Unfortunately, Nicholas caught what she had revealed by her remark. “Did you feel unwanted, Clarissima? I sometimes wondered what it would be like to have Reverend Morgan for a father. A man of unshakeable virtue, compassionate, with time for everyone who needed him.” He struck a soft, wistful chord. “Yet saints may not be the easiest people to live with.”

 

She felt as if he had stabbed her. How dare this rake see what no one else ever had—what she scarcely admitted even to herself. Lips stiff, she said, “It’s very late. Now that I know you’re not a ghost, I need to get some sleep.”

 

“How quickly you flee from a question,” he murmured. “You’re obviously one of those people who enjoys probing others, but doesn’t want anyone to see inside her.”

 

“There’s nothing to probe.” She stood. “I’m a simple woman and I’ve led an uncomplicated life.”

 

He laughed. “You are many things, but simple isn’t one of them. You simmer with intelligence and suppressed emotions.” He strummed the harp in a deliberate tempo that made her think of a cat stalking a bird. “Do you need to feel wanted, Clarissima? I want you. You have the mysterious,

 

subtle complexity of fine wine—a drink to be savored over and over again. Lovely ankles, too—I’m glad you decided to use the cue for playing billiards.”

 

Not dignifying that remark with a reply, she tugged her shapeless robe around her and walked toward the door.
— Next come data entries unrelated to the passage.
Decreased expression (1000):
PSMB8, CCNA2, DCK, C1QBP, FOXM1, MAD2L1, KIF4A, CDC25B, CDC20, LPGAT1, KIF20A, UBE2C, CCNB2, PCBD1, ASPM, ISOC1, CDK1, DERA, ADI1, MYC, HJURP, KIF11, KEAP1, TTK, ELOVL6,
PLK1, HMMR, SPAG7, TMEM109, AURKA, BIRC5, TUBB6, DLGAP5, CDCA3, FABP5, PBK, ZWINT, CKS1B, NCAPH, SLC35F2, MCM3, CCNB1, POLE2, KIF14, CDC45, TOP2A, CENPA, DDIT4, MICALL1, PRC1,
KIF23, SUV39H1, HMGB2, SQOR, CDCA8, DEK, AURKB, STMN1, NDC80, SPC25, DEPDC1, KRT14, CHEK1, MSRA, NUSAP1, CDK4, NFKBIA, MKI67, TIMM9, KIF15, PFN1, LMNB1, FBXO5, MSN, MRPL12,
TPX2, CBR3, ANP32B, ATF5, NUP85, PGM1, TROAP, TRIP13, RACGAP1, FXN, TMEM267, FANCI, SMAGP, TP53, MRPL58, SYPL1, ERCC6L, PSRC1, FGFBP1, DCTD, CEP55, MCM5, SMNDC1, HMGB1, PIMREG,
EXOSC8, NEIL3, PTTG1, RAB25, MELK, IRAK1, SCRN1, NOP16, MINDY1, MYBL2, ACOT2, BORA, CLN6, YEATS4, NSMAF, VBP1, PPRC1, TACC3, TEX10, GAR1, CDKN3, MAK16, S100A6, KIF18A, SHCBP1,
NEK2, INPP4B, FHL2, CEBPD, MRPL15, GTSE1, DNAJC9, GINS1, TMPO, NRIP1, RAD51AP1, METTL1, TSEN2, TSPAN4, HSPD1, H2AZ1, SLC25A13, ECT2, CNDP2, BLCAP, KIF18B, TRMT5, SORBS3, SMC4, TK1,
PLSCR1, NAT10, BASP1, NETO2, POLA2, CTDNEP1, MAPK13, STAT6, MZT2A, PUF60, CENPM, PLK4, MORC3, MRPS7, ENOPH1, RAN, OIP5, HNRNPM, ARHGAP11A, FEN1, RRM2, STAG2, PTPN9, PMF1-BGLAP, CENPE,
ABCE1, VDAC1, PCLAF, YARS2, MZT2B, CKAP2, ARHGDIB, PSMC6, TLCD3A, MCM10, MCRS1, SRSF2, HNRNPA2B1, HNRNPAB, XPO1, PHF2, H2AX, NCAPG, CDCA4, PSMB6, PDSS1, IMP4, MLLT11, GINS2, ESRP2,
HMGN2, FOSL1, MCM7, FASN, NFKB1, YKT6, PUS1, ANXA1, MANEA, HDGFL3, GTPBP8, HOXA5, NMI, RBL1, SESN1, ZCCHC10, GPSM2, TCERG1, SINHCAF, BRIX1, DUT, WDR43, SLC39A1, AIMP1, MBNL1,
LSM5, SLC27A3, CRYBG1, ST20-MTHFS, LBR, CENPN, RFX7, ITGAE, MCM9, CHEK2, CENPU, BAZ1A, NUDT15, TIPIN, MRPL24, HSPA8, PKP3, CD58, DTYMK, DBF4, BDH1, REEP5, SNRPA, PCF11, TRMT11,
PARPBP, GPR87, SKA1, JADE2, PGAM4, PCNA, NCAPG2, NDUFB2, KCTD9, ARHGEF5, FIRRM, BANF1, RFC3, ALDH3A1, NUP54, KRT5, MAPKAPK5, HMGN1, TMX1, LAD1, NDUFAF4, IL1A, RBMX, BARD1, ACOD1,
HSPB1, TEAD4, WEE1, PSMG1, SENP6, CDT1, PTGES3, VRK1, CDC25A, TRIM22, SNRPA1, SPRR1A, SPRY2, CTPS2, WDR74, CKS2, CTSL, CRTAP, EIF4E, DNMT1, KRT6A, IFRD2, SEPHS1, IL4R, MGST2,
RYR1, HNRNPA3, MRPL23, NCKAP1, SYNCRIP, CTCF, SRSF3, SUCLG2, YWHAH, GMFB, ASCC3, GJB5, KIFC1, PA2G4, MDFI, KATNBL1, MTHFD1, CYREN, EIF6, AHSA1, CCDC59, DDX39A, IARS1, SELENOT, FIS1,
PPP3CC, TDP1, DSG2, NIT2, SPDL1, ERH, HDAC2, POLK, ELAC2, PHF11, WDHD1, HMGA2, NNT, ZMYND11, SNRPE, IGFBP6, PSMB10, EOGT, PLP2, TUBGCP3, IRX4, TMSB4X, EEF1AKMT3, NPM3, SMPD4,
SYNE2, BRCA1, PTPN20, HNRNPF, CASD1, THAP10, MRPS2, CENPF, ADGRA3, URGCP, GINS3, PFAS, DTL, FAIM, S100A2, AIMP2, ANXA8L1, ANP32E, NT5E, IL1RN, SLC35D2, NUDT1, APOBEC3C, NUCKS1, MMP14,
HSPE1, DNA2, RAB33B, MTPAP, TIMCC, BUB1, MDFIC, CCT5, TMA16, RAB27A, DSG3, PUM3, DPH2, GART, SREK1, CD81, HNRNPH3, CDC25C, DKC1, SRMS, HMGN4, AKAP8, UCHL5, MRPL19, MPDU1,
RBX1, FJX1, FLOT2, FERMT1, RNF146, REV1, CBX5, COL4A1, NMU, ANXA3, ARFGAP2, VAMP8, GSAP, CYCS, SPAG5, MCM6, UBQLN2, NME1, TWF1, NEMP1, ADORA2B, THUMPD2, SLC3A2, KANK1, PPP2R1A,
TRIP6, BCAP29, BCHE, EFHD2, RFWD3, PYGL, ITPA, DNAJC5, MRPL11, POMK, SPRR3, SP3, TMEM243, RAD23B, TIMM23, PALB2, MRTO4, RCC1, BMAL2, POGK, ADH5, CLPX, INPP1, CENPI, C1GALT1C1,
PLAGL1, NSD2, DDB2, IVL, S100A8, FBXO7, SMYD2, SPRR1B, NOL11, INTS14, RAD51, COL17A1, MTHFD2L, RAB27B, PPP1R14B, OXCT1, ERBB2, GNL3, KRT13, TNNI2, CCNC, DHFR, SOAT2, TIMELESS, NOL8,
MTERF3, BID, AUNIP, COA3, SVIL, UGP2, PLEK2, PSMA3, SLURP1, DARS1, ABT1, PSMA4, ACOT9, BUB1B, ZNF274, IFNGR2, VANGL1, VAV3, AVEN, PTPN3, CCDC91, PTMA, DNM1L, CAAP1, GADD45GIP1,
TACC2, ANAPC1, ELOF1, TRA2B, TMPRSS11E, HNRNPD, TGFBR2, ARTN, COX6A2, PRCC, IFI16, UBE2D3, NUP37, DDX56, USP3, SNX5, TBC1D2, HLF, GEMIN4, HOXA2, IPO4, VPREB1, RRAS2, RIOX2, MIS18A,
MRPS16, PON2, PRDX4, PPP4R1, CMAS, ELP5, MRPL3, CRCT1, GNA15, PRMT3, DSN1, ZC3H4, DONSON, KRT6B, UPP1, MAPK1IP1L, RAD54B, EXO1, ARMCX5, AK6, KAT5, FAM216A, PTBP1, SPPL2A, TSKU,
RRP7A, F8A2, HMGB3, EPCAM, RGS2, MYO5C, AQP3, PUS7, RNPEP, CUL5, PHACTR2, EXOC5, ATIC, KRT15, ARPP19, MST1R, CNBP, RRS1, UFC1, GEMIN2, MRPL9, CCNF, THOC7, WDR77, ANXA7,
EIF5, GTPBP6, PTER, DCAF17, NCOR1, MPZL2, CHAF1B, YAF2, ZWILCH, ANP32A, MAT2B, TIMM13, CAND1, SLC43A3, UQCR10, LSM6, MCTS1, TGM1, HSPH1, TSPAN14, ZHX2, CTAGE8, LRRC41, SH2D4A, TCOF1,
TP53I3, RBPMS, ERAP2, PAICS, VPREB3, RRM1, INAVA, LY6D, HAUS7, TFDP1, WTAP, CSRP3, GABPA, HMGCS1, CTSC, SMAD3, CCDC86, WDR12, KLK5, SSB, PPIB, NIP7, HADH, PACSIN3, HNRNPDL,
ASF1B, PTPRZ1, DSC3, PSMA1, ARHGAP15, BATF, PRRG4, HNRNPK, SHMT2, LRIG1, MYH2, CNTRL, COX10, ZFP30, ZNF33B, SNRPG, APOBEC3A_B, EIF4A1, RPP38, LSM2, NUP42, GPN1, ELMO3, GLIPR1, EVPL,
CLDN1, MAP4K4, EMG1, GGCT, MMADHC, IDE, STXBP3, TARBP2, FASTKD1, CSE1L, UCK2, FABP4, GSTO1, PCBP1, TYMS, ZKSCAN2, CD320, TIMM10, TLR3, RIOX1, FXYD5, RPN1, MOGAT1, ESRP1, PRMT1,
ENG, DDX28, TMOD3, PUS7L, SFRP1, B4GAT1, DAZAP1, CCT4, ST14, NUP107, CDKN1B, TOR4A, TRAF4, PLBD1, TTC19, NT5C, TPBG, CCT6A, CNTLN, MTMR2, E2F8, NGRN, LOC102724594, SPARCL1, RGS20,
PSMD14, NEK3, LINS1, HOPX, CERS2, CBLL1, REEP4, STX17, FNBP4, MYL2, RPP30, CLDN7, LSM3, BCS1L, ETS2, VIM, CENPQ, SMN2, EFEMP1, DCPS, PAK1IP1, KRT18, PROSER1, SNRNP40, ATAD2,
SF3B3, MLH1, MTX2, ITGB5, RBM14-RBM4, SLC25A2, PSMC3, NCS1, TFAM, SPTLC1, MYL11, DDX54, MAGOHB, MGMT, WDR82, KLK10, SH3TC1, ERO1A, HOXA7, PTK6, LOC128966597, IPO7, TJP2, SMYD5, SLC5A6,
GCFC2, BLOC1S1, HAUS4, SNRPF, S100A10, RPAP3, DPP3, SPINK5, MCM4, NOP14, CBFB, MARCHF7, CCT2, UBXN8, MYOT, CLIP1, GDI2, GTF3A, GOLT1B, HIRIP3, KPNA3, PPP2R5E, KAT2B, PROCR, CTDSP1,
STAP2, NOC3L, RAB5A, PRMT5, NCAPD2, DNAAF5, TUBGCP5, KLK8, TBK1, ELOVL1, SPCS3, CHD9, AEN, LRFN4, TMED1, MYOF, SRSF7, ARMC6, COL4A5, TXNDC9, HIPK3, PDS5A, UXT, UBA3, ZNF207,
HINT1, PERP, ORC6, SIAH2, CDK6, MTG1, SMC5, ESD, DEAF1, ANAPC10, MTCH2, CRNN, EXOSC9, TPM3, CLCC1, CDC6, RAB38, POLD1, MLH3, ACTN1, CD44, MYH6, GNAQ, SPRR2B, USP13,
BNC2, MCMBP, COQ2, GRID1, TUBGCP4, ERI2, ANK3, METTL4, PRKAA1, CDX1, RHCG, ESPL1, DHRS7, FBXO17, TRIM28, ATAD2B, FOXE1, CSTA, KLF5, TGFBRAP1, MRPS35, KPNA2, ENTR1, GUF1, ALG5,
MCUB, IL1R2, APOLD1, MAGEA10, ARHGDIA, PSMD8, PRPF38B, RBMS2, RPS6KA4, CNOT9, MRM1, GGT5, UFM1, RBMS1, SERPINH1, DCTPP1, PDLIM2, RPE, USP1, VRK2, EWSR1, TTLL12, TNNC2, SAV1, RPIA,
SEPTIN9, FKBP11, EHHADH, TGIF1, RMI1, TOPORS, BUB1B-PAK6, KLHL41, MRPL35, HMGA1, PTPN13, COL4A6, VWF, CAPN2, CDC42SE1, FCF1, XIAP, POLR2D, SMARCB1, HPRT1, NDC1, NDUFS3, LAMB1, ERLIN1, RGS5,
REV3L, UBE2S, ADCY8, CEBPG, RCN1, CCT3, FPGS, ZDHHC13, SCHIP1, TCEAL1, MATR3, GMNN, TASOR, CACYBP, MAP3K6, SERPINB13, HRAS, SET, LARP4, TOMM22, PLOD3, SLC16A1, FADD, RANGRF, URM1,
SLC7A1, SNRPB, ICOS, NR3C1, FUT3, HOXA1, TNPO1, IFITM3, PMM2, EMC9, ATP5MC3, EHF, HOMER3, RANBP1, ATRIP, FBXO40, REXO2, SMPX, PGAM2, SLC25A32, ACTA1, RAPGEFL1, SIGMAR1, SEH1L, EPB41L4B,
CCL13, MYBL1, HSP90AB1, CLCA2, BAG3, RPRD2, NUP160, NUP205, SOX15, XRCC5, CNIH1, DPY19L4, ACTR2, DZIP1, INPP5E, PRPF19, HMBS, ECHDC1, CDC123, TMPRSS11D, DSCC1, PYDC1, SLC25A46, HLA-DRB3, ECM1,
DDX47, POLE3, HACD2, GLMN, FOXJ2, TNFAIP8, UMPS, MYL1, TRIB3, S100A14, INTS7, SLC2A4RG, NEDD4, DNAJB14, MRPL4, KBTBD2, HOXA10-HOXA9, PPIP5K2, FAM111A, IL18, TICAM1, EMC6, GJB3, CENPX, GABRP
CPC012 VCAP 6H-BRD-K12621773-10.0
Homo sapiens, Enrichr library LINCS L1000 Chem Pert

Set type: genes differentially expressed after treatment with a drug or compound
Resource: https://clue.io/

Up-regulated or higher (17):
- CTNNA1 (catenin alpha 1)
- PVRIG (PVR related immunoglobulin domain containing)
- CALCB (calcitonin related polypeptide beta)
- AURKA (aurora kinase A)
- MLLT11 (MLLT11 transcription factor 7 cofactor)
- APOE (apolipoprotein E)
- ANKRA2 (ankyrin repeat family A member 2)
- CENPM (centromere protein M)
- KXD1 (KxDL motif containing 1)
- FBXO11 (F-box protein 11)
- ARRB2 (arrestin beta 2)
- ADCK2 (aarF domain containing kinase 2)
- BRD4 (bromodomain containing 4)
- DSCR4 (Down syndrome critical region 4)
- EIF5B (eukaryotic translation initiation factor 5B)
- HCG4 (HLA complex group 4)
- CCL19 (C-C motif chemokine ligand 19)

Down-regulated or lower (45):
REEP4 CDC14A DNMT1 CEP72 KCND3 ST8SIA3 LDLRAP1 ANP32A PPFIBP2 TCF12 ITGB5 RPA1 ABHD6 IL22RA1 TRPM3 STX1A PKLR IFT81 RREB1 DNTTIP2 SYNRG RADX TAF4 NPEPL1 MFNG
PGGT1B PPIA TANC2 NOX1 KRT16 ITGB6 LILRB3 AAK1 EIF4B HBB XK TALDO1 JUN PDE4DIP HTR2C HNRNPA3 TBC1D1 LHCGR CLCNKB IFNA14
HSD17B10
Homo sapiens, Harmonizome dataset LINCS L1000 CMAP CRISPR Knockout Consensus Signatures

hydroxysteroid (17-beta) dehydrogenase 10. This gene encodes 3-hydroxyacyl-CoA dehydrogenase type II, a member of the short-chain dehydrogenase/reductase superfamily. The gene product is a mitochondrial protein that catalyzes the oxidation of a wide variety of fatty acids and steroids, and is a subunit of mitochondrial ribonuclease P, which is involved in tRNA maturation. The protein has been implicated in the development of Alzheimer disease, and mutations in the gene are the cause of 17beta-hydroxysteroid dehydrogenase type 10 (HSD10) deficiency. Several alternatively spliced transcript variants have been identified, but the full-length nature of only two transcript variants has been determined. [provided by RefSeq, Aug 2014] (NCBI Entrez Gene Database, 3028)

Link: https://ncbi.nlm.nih.gov/gene/3028
Set type: gene perturbation
Association: gene-gene associations by differential expression of gene A following perturbation of gene B
Measurement: gene expression by L1000 assay

Increased expression (249):
OLFM4, LGALS13, ARG2, CASP10, MDK, PGGHG, GLOD4, LEF1, NID1, IFIT1, MX1, CTSZ, TSPAN8, IFI16, IFI44, SIRT3, IL13RA2, DUOX2, CXCL10, BST2, ALDH2, PSAT1, SPINK1, MOXD1, CHAC1,
ANKS1B, LGALS3BP, SNAP25, ZFP36L2, UXS1, PCP4, LTB, ITPR3, GULP1, IL27RA, IARS2, SERINC5, CXCL11, ASNS, G0S2, EPCAM, CD55, CIAO3, JCHAIN, PAGE4, MYH10, CD46, NEFH, PCMTD2, PDGFRA,
MGAT4B, FBLN1, WNK1, IFI44L, FABP1, COL11A1, ETS2, LGR5, GSDMB, NPY, CRISPLD2, ISG15, TADA2A, SEC31A, PKP4, MX2, MME, CDC42EP3, SULT1C2, PAK1, ATP10B, BMP4, HLA-F, RPS4Y1, CNBP,
GIMAP4, RSAD2, ZEB1, BRD4, ANXA3, SOS1, CEMIP, CCNG1, SCNN1A, LSM5, RNF38, TMC5, ZDHHC11, ACSL5, CLEC2B, MMP3, ZNF423, SYNE3, SARS1, WARS1, HSPG2, TYMS, COL18A1, VIL1, PTGIS,
UBE2E3, AKR1C3, SUN1, PIEZO1, CCN2, CLIC5, CHST11, MECOM, BEX1, ANKRD11, NDC80, STAT1, FGFR1, PNN, VDAC1, EXOC5, NEAT1, MELK, NXN, PLAT, HOXB6, MYRF, BTG3, USP7, CHEK1,
PIP5K1B, EIF6, GGH, PGD, MUC13, KRCC1, CXCL14, GOLGA8A, GAB2, MMP1, SLC12A7, YES1, TMEFF1, GARS1, NAV2, FZD6, RNF43, ARHGEF3, GPA33, STOML2, CLNS1A, HTR2B, CD1D, HLA-B, MMP11,
CTSE, CFB, MARCHF8, LY96, SST, STEAP1, PIDD1, ANP32E, LYPD1, SEMA3B, IVNS1ABP, LUM, TRIM22, STK24, DDR2, DMTF1, OAS3, FABP6, GNAS, FAM120A, LGALS2, SLC35E2B, ITGA6, ALB, S1PR4,
SEMA4D, REG1B, HOXD1, MERTK, GALNT6, TNFRSF1B, SEPTIN11, DPEP1, HBEGF, ESR1, HMGA1, COL16A1, DCN, TWSG1, METTL9, NUDT4, PRKCA, AOC1, AKAP8L, CDH17, TXLNA, SKIC2, SMCHD1, POLE2, AGRN,
CLTA, SI, RGCC, C2CD5, SCO2, GLG1, HLA-C, RAG1, JAG1, ENOPH1, ECPAS, MBD1, XPOT, CCL20, THAP9-AS1, NELL2, GNA11, OAS1, PRNP, ENO2, NFE2L3, LPIN2, DYNLL1, SH3TC1, GIMAP6,
GRP, PRDX2, PDCD10, GCNT3, ID1, ACP3, NINL, ELANE, LRRC15, CYTH1, REG1A, HERC5, CEL, SVIL, TMPRSS2, RAI14, SERPINA1, AZU1, MARCHF7, CERK, AURKB, CCP110, IFT57, GNPTAB

Decreased expression (250):
HOPX, SLPI, CP, AQP3, SCGB2A2, PROM1, CLU, TIMM22, CASP2, CSTA, HMGCS1, KYNU, PIP, BASP1, CA12, MMP9, SSR3, RARRES1, TNC, FOXC1, RNF167, ZNF91, KRT7, CNR1, CRYAB,
LITAF, MAP7, KMO, TMEM45A, LTF, FABP7, NDRG2, PTHLH, KRT17, H1-2, AQP4, KRT23, UPK1B, NPIPB3, SLC39A8, MS4A1, NNMT, SOX9, EIF2S3, PTK2, CHI3L2, PRKACB, BBOX1, MB, LIMCH1,
SLN, SERPINB5, DDX11, PPP1R3C, SERPINB2, S100A2, UGT2B28, ELF5, CCL18, TRMT2B, GUSBP3, ZNF652, TGM2, PMP22, WDR7, SERPINE2, C3, COBL, CXCL5, LYPD3, KRT6A, HTRA1, HERPUD1, TPBG, CYB5A,
ARL4C, IL18, INSM1, PLAGL1, SELENOP, SLC4A4, LPAR1, CDK14, SLC1A3, XYLT1, MAFB, AMIGO2, F3, IGFBP4, GATM, TENT5A, TYROBP, NRCAM, SDC2, AHNAK2, RGS13, NCALD, TFF3, THBD, FAM107A,
EIF5A, GALNT1, COXFA4L2, NFAT5, CD84, ADAMTS1, CPS1, CALR, TGFBI, DLK1, PHLPP1, HOMER3, QKI, COMT, LINC00623, CLEC3B, CD81, MGLL, PERP, FTO, SYNE1, HP, GPRC5A, SCGB1D2, MS4A4A,
CSRP2, SLC15A2, SDF2L1, ARHGAP29, MEF2C, DCLK1, WASL, PER2, PLOD2, FMO3, ATP8B1, SERPING1, TRIM29, SSBP2, PRPS1, FCGR2B, S100A9, PKM, TSC22D2, PLK1, TFPI, TSPO, GLDC, TMT1A, TTN,
GPM6B, ALDH1A3, GAL, CD163, RFTN1, HILPDA, KRT10, BAALC, SKAP2, ZBED2, MPHOSPH8, MAGT1, FOXD1, FGF1, ZNF264, AMACR, CD14, TMSB15A, CTNNB1, HNRNPL, ACTA1, SPINK2, SLC17A5, WWOX, SWAP70,
SLC1A2, LAT2, RASGRP3, PLCG2, FJX1, IRAG2, ZNF226, CYP2A6, RNF125, ACKR3, CNOT4, MFAP3L, GFAP, BPIFA1, HSD17B7, ANKRD13C-DT, KRT5, NEBL, SCARA3, PADI2, MYBPC1, VAV3, HMGCS2, AQP1, TTYH1,
SAT1, SOBP, METRN, GPM6A, REL, SLC12A2, SLC2A10, NXT2, CHP1, CXCL12, GPRC5C, ITM2A, PRDX1, KRT14, GLA, OSMR, PDLIM3, PI3, NDRG1, SETBP1, S100A8, FGB, CDH2, MT3, INHBB,
MAN1C1, RRAGD, DAB2, S100P, CHST7, COG7, MSMO1, PHACTR1, RABAC1, SIX2, DIO2, PIGB, KRT6B, CLDN10, CTSD, PTK2B, HSD17B10, DHRS2, H2AC8, GTF2H3, PMP2, NPR3, CST6, DNAJB4, ALCAM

He plunked at the harp strings with every step.

 

She moved faster, and so did the harp.

 

She stopped, and the notes did also.

 

She whirled around. “Don’t mock me!”

 

He stilled the strings with one hand, then set the harp on the floor. “I’m not mocking—I’m inviting you to share in the banquet of life, which includes laughter.” He rose to his feet, his face a collection of dramatic planes and shadows in the firelight. “It includes desire as well. Passion is the best way I know to forget life’s sorrows.”